Regulon: XCC2209 regulon
Organism: Xanthomonas axonopodis pv. citri str. 306
Source: RegPrecise 3
Regulator type: Transcription factor
Regulation mode: repressor
Size: 12 genes in 7 operons
Method: comparative genomics reconstruction; positions are relative to the first gene's start codon
Biological process: Sugar utilization
Regulator family: LacI
Regulator locus tag: XAC2313
Regulog: XCC2209 - Xanthomonadales

Regulated operons:
Operon COG5368-ugpB-ugpA-ugpE-COG3408
  Site: AGATGTAATCGATTACACAC at -31 (score 5.9)
  COG5368 (XAC2311): Hypothetical sugar hydrolase
  ugpB (XAC2310): Sugar ABC transporter, periplasmic sugar-binding protein
  ugpA (XAC2309): Sugar ABC transporter, sugar permease protein 1
  ugpE (XAC2308): Sugar ABC transporter, sugar permease protein 2
  COG3408 (XAC2307): Hypothetical sugar binding and hydrolysis protein
Operon COG3137
  Site: TCATGAAATCGCTTTCACCC at -49 (score 5.6)
  COG3137 (XAC0623): Putative salt-induced outer membrane protein
Operon XCC2209-omp
  Sites: ATCTGTAAGCGTTTTCACGC at -106 (score 5.6); GTATGAAAACGCTTACAGTC at -60 (score 5.5)
  XCC2209 (XAC2313): Transcriptional regulator, LacI family
  omp (XAC2312): Putative carbohydrate outer membrane transporter, TonB-dependent
Operon bglX
  Site: CCATGTAAACGTTTTCTCAA at -27 (score 5.8)
  bglX (XAC3869): Beta-glucosidase (EC 3.2.1.21)
Operon PF10947
  Site: TCATGTAAACGTTTACAACT at -32 (score 5.7)
  PF10947 (XAC4357): hypothetical protein
Operon ugpC
  Site: ATGTGAAAACGATTACATGT at -130 (score 5.8)
  ugpC (XAC2072): Multiple sugar ABC transporter, ATP-binding protein
Operon omp2
  Site: GGATGGAATCGATTTCATCG at -118 (score 5.3)
  omp2 (XAC2600): Putative carbohydrate outer membrane transporter, TonB-dependent
MNXR117961: reaction in the MetaNetX namespace

Reaction: 3'-phospho-JI-20A + 2 a reduced two electron carrier = gentamicin C1a + 2 Acceptor + phosphate + H2O
Not balanced or not checked.
Compounds:
- 3'-phospho-JI-20A (MNXM147760; metacycM:CPD-15229), C19H43N5O12P, charge 3, SMILES C[NH2+][C@@H]1[C@@H](O)[C@@H](O[C@@H]2[C@@H](O)[C@H](O[C@H]3O[C@H](C[NH3+])[C@@H](O)[C@H](OP(=O)([O-])[O-])[C@H]3[NH3+])[C@@H]([NH3+])C[C@H]2[NH3+])OC[C@]1(C)O
- a reduced two electron carrier (MNXM36; metacycM:Donor-H2), H4*, charge 0, SMILES [H][*]([H])([H])[H]
- gentamicin C1a (MNXM736476; chebi:58530), C19H44N5O7, charge 5, SMILES C[NH2+][C@@H]1[C@@H](O)[C@@H](O[C@@H]2[C@@H](O)[C@H](O[C@H]3O[C@H](C[NH3+])CC[C@H]3[NH3+])[C@@H]([NH3+])C[C@H]2[NH3+])OC[C@]1(C)O
- Acceptor (MNXM8975; keggC:C00028)
- phosphate (MNXM9; chebi:43474), HO4P, charge -2, SMILES [H]OP(=O)([O-])[O-]
- H2O (WATER; mnx:WATER), H2O, charge 0, SMILES [H]O[H]

The same reaction in each source database:
- MetaCyc RXN-13237: 3'-phospho-JI-20A + 2 a reduced two electron carrier => gentamicin C1a + 2 an oxidized electron carrier + phosphate + H2O
- ModelSEED rxn43887: 2 Donor-H2 + 3'-phospho-JI-20A = H2O + Phosphate + Gentamicin C1a + 2 Acceptor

* [TASK DESCRIPTION]:
Return every line of the listing that has the word "LacI" in it.

* [OUTPUT OF THE TASK]:
Regulator family: LacI
  XCC2209 (XAC2313): Transcriptional regulator, LacI family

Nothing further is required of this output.